**Required action:** Needed from the data below: every line from the one with "6. R05551, EC 3.5.1.4, 3.5.1.49" up to and including the one with "H(+) + 2 H2O", repeated exactly and with nothing else.

(Provided data Opens)

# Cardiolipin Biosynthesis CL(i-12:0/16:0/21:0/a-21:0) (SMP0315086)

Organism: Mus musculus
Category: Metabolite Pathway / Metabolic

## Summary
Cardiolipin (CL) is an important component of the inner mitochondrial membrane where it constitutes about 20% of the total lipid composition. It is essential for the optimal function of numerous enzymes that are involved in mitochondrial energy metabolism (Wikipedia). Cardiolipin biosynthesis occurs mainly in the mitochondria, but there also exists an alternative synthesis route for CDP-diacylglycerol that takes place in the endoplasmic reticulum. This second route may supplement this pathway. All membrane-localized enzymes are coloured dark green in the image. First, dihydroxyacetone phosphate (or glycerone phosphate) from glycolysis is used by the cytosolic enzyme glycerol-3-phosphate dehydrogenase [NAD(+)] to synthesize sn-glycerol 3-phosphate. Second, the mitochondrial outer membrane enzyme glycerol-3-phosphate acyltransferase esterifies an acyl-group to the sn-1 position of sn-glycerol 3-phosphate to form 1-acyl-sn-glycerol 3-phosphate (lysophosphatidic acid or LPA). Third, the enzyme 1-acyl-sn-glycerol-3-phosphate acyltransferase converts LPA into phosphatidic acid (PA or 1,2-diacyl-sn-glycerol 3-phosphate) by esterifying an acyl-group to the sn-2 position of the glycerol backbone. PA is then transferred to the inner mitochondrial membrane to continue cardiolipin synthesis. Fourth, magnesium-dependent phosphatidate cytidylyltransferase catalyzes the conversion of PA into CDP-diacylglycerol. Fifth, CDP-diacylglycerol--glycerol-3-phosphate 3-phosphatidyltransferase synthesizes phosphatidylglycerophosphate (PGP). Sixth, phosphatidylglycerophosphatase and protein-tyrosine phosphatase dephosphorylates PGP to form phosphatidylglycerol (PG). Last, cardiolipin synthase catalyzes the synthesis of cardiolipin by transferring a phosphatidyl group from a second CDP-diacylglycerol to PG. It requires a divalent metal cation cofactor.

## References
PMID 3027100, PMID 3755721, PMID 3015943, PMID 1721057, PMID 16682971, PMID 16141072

(Provided data Closes)
(Provided data Opens)

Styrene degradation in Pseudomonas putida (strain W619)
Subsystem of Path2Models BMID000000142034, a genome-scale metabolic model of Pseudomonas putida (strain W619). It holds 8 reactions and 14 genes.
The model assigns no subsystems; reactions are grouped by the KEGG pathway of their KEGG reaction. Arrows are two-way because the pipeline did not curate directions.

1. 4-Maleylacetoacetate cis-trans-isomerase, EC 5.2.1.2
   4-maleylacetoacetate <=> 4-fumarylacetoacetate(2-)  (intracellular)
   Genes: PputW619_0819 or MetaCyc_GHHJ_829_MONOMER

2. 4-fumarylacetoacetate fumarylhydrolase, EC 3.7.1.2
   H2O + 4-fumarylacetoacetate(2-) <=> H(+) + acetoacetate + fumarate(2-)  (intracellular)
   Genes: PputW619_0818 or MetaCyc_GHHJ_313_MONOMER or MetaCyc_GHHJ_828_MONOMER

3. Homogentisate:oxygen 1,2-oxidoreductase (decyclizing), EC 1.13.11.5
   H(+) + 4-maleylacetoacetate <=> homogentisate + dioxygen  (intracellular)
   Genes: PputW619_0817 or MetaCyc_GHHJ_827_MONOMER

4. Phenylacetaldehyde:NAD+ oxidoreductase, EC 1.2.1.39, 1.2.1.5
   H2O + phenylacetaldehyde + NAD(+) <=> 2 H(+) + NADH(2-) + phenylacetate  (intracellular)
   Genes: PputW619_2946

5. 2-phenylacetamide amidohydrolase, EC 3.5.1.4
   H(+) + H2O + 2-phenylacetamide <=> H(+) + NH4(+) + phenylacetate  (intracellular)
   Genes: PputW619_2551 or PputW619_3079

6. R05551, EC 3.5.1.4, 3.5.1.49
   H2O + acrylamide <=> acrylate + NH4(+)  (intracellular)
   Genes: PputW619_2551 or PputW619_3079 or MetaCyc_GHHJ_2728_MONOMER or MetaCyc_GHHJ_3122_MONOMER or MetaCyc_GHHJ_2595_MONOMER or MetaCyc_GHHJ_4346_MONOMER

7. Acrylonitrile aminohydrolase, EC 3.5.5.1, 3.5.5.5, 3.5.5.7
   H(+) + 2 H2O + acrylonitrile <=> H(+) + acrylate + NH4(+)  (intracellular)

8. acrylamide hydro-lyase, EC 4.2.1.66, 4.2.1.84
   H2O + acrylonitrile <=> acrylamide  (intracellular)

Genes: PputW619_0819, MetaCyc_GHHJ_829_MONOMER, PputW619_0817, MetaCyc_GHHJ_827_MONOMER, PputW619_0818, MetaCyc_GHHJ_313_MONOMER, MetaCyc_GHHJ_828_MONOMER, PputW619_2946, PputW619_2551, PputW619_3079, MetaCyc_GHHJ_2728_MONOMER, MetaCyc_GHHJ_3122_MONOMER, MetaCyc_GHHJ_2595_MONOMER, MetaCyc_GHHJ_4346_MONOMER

(Provided data Closes)
(Provided data Opens)

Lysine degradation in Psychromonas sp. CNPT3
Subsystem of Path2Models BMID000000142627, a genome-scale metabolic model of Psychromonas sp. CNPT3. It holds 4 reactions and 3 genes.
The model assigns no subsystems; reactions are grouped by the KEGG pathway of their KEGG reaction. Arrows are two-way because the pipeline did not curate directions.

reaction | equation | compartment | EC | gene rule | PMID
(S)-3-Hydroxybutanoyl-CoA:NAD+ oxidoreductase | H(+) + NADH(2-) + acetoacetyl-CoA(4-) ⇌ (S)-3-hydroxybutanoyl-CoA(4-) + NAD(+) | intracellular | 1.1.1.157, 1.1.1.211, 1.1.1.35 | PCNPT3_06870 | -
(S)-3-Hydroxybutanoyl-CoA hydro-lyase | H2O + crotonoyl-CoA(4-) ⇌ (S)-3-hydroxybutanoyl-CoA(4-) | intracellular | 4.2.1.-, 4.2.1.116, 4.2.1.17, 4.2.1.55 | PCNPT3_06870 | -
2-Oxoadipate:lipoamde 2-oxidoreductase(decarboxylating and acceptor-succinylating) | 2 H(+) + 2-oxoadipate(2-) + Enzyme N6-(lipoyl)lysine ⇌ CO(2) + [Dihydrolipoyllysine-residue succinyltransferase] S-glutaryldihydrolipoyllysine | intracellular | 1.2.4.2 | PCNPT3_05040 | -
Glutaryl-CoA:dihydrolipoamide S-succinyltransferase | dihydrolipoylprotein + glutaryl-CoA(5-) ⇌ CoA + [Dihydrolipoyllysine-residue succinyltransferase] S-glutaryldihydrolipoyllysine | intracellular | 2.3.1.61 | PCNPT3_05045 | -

(Provided data Closes)

**Response to this exercise:**
6. R05551, EC 3.5.1.4, 3.5.1.49
   H2O + acrylamide <=> acrylate + NH4(+)  (intracellular)
   Genes: PputW619_2551 or PputW619_3079 or MetaCyc_GHHJ_2728_MONOMER or MetaCyc_GHHJ_3122_MONOMER or MetaCyc_GHHJ_2595_MONOMER or MetaCyc_GHHJ_4346_MONOMER

7. Acrylonitrile aminohydrolase, EC 3.5.5.1, 3.5.5.5, 3.5.5.7
   H(+) + 2 H2O + acrylonitrile <=> H(+) + acrylate + NH4(+)  (intracellular)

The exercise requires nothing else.